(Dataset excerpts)
══════

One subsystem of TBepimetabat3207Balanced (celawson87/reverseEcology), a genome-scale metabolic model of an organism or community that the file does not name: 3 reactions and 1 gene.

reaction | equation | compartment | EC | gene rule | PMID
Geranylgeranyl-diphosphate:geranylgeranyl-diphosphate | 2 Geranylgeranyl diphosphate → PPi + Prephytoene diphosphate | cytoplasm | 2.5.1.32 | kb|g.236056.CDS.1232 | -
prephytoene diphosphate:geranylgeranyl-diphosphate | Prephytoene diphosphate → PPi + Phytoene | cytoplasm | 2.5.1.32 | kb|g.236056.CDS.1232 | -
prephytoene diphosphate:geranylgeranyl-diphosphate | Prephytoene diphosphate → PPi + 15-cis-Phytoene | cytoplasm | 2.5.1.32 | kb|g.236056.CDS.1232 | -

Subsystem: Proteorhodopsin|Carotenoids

══════

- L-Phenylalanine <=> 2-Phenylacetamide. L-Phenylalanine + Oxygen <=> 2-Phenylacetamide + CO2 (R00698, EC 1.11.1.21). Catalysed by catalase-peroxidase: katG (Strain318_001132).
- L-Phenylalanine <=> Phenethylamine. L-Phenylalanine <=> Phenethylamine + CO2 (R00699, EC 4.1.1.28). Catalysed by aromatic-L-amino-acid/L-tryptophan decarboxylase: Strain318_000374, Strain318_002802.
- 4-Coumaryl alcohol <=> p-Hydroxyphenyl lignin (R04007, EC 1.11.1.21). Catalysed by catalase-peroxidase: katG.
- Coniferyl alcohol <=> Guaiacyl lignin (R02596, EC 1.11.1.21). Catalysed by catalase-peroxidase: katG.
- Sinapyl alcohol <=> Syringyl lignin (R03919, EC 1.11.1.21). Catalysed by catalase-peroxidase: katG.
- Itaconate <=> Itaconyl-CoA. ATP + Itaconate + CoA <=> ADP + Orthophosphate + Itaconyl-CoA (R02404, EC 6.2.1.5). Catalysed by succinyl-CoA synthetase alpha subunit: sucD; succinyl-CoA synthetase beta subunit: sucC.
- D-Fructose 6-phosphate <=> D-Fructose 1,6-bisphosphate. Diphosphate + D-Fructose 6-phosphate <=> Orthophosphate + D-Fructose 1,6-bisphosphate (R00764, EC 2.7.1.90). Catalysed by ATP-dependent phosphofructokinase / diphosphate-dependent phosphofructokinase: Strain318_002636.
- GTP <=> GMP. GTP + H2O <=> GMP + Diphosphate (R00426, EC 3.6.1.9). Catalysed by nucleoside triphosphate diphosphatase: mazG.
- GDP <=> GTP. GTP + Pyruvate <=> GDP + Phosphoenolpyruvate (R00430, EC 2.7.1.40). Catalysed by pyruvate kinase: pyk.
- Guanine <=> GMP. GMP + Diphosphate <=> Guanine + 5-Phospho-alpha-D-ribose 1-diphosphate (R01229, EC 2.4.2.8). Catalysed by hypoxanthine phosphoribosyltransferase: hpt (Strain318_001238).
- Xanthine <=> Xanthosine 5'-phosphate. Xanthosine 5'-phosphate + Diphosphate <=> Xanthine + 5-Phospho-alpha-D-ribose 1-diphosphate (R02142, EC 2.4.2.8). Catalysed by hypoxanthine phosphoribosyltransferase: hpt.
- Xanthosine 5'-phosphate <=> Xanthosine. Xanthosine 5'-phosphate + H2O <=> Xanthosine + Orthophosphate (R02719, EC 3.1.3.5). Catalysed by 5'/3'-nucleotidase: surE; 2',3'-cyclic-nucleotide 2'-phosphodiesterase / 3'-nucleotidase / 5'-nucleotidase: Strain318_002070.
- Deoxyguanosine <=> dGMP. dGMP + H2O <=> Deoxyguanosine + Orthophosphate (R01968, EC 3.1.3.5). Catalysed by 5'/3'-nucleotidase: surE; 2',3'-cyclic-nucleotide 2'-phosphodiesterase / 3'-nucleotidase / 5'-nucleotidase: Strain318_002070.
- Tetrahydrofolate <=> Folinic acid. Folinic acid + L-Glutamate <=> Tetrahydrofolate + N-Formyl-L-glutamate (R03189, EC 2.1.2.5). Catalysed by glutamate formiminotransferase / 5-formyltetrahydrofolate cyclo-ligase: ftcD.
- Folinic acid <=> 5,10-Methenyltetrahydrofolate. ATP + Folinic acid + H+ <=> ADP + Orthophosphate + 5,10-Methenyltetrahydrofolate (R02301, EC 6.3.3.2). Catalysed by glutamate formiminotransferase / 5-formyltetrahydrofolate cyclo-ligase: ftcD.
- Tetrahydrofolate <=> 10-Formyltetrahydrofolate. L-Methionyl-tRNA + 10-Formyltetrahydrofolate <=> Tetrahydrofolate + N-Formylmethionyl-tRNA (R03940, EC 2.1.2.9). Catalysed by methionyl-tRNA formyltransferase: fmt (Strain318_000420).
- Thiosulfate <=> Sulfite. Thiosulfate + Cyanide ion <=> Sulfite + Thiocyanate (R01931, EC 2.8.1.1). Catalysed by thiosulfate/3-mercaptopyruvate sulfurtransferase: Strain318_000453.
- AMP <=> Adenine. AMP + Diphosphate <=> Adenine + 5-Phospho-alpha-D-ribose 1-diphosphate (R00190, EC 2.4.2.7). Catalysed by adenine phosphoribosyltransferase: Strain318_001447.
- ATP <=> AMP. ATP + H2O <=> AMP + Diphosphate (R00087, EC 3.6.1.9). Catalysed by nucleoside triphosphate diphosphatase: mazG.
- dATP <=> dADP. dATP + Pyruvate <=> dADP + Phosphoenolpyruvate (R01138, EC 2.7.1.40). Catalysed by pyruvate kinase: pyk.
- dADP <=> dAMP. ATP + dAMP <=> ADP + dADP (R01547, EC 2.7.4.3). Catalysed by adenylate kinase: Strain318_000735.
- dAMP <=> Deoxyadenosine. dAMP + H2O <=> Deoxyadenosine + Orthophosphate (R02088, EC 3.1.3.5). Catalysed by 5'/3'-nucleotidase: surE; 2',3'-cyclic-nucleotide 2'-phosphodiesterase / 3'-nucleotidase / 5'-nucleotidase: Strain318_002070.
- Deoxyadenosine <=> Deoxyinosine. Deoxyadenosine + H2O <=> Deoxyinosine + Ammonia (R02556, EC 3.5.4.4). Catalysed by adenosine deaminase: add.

══════

**PROBLEM REQUIREMENTS**
The lines above from the one with "- ATP <=> AMP." through the one with "- dAMP <=> Deoxyadenosine." are to be duplicated exactly, ends included, with nothing added.

**EXERCISE OUTPUT**
- ATP <=> AMP. ATP + H2O <=> AMP + Diphosphate (R00087, EC 3.6.1.9). Catalysed by nucleoside triphosphate diphosphatase: mazG.
- dATP <=> dADP. dATP + Pyruvate <=> dADP + Phosphoenolpyruvate (R01138, EC 2.7.1.40). Catalysed by pyruvate kinase: pyk.
- dADP <=> dAMP. ATP + dAMP <=> ADP + dADP (R01547, EC 2.7.4.3). Catalysed by adenylate kinase: Strain318_000735.
- dAMP <=> Deoxyadenosine. dAMP + H2O <=> Deoxyadenosine + Orthophosphate (R02088, EC 3.1.3.5). Catalysed by 5'/3'-nucleotidase: surE; 2',3'-cyclic-nucleotide 2'-phosphodiesterase / 3'-nucleotidase / 5'-nucleotidase: Strain318_002070.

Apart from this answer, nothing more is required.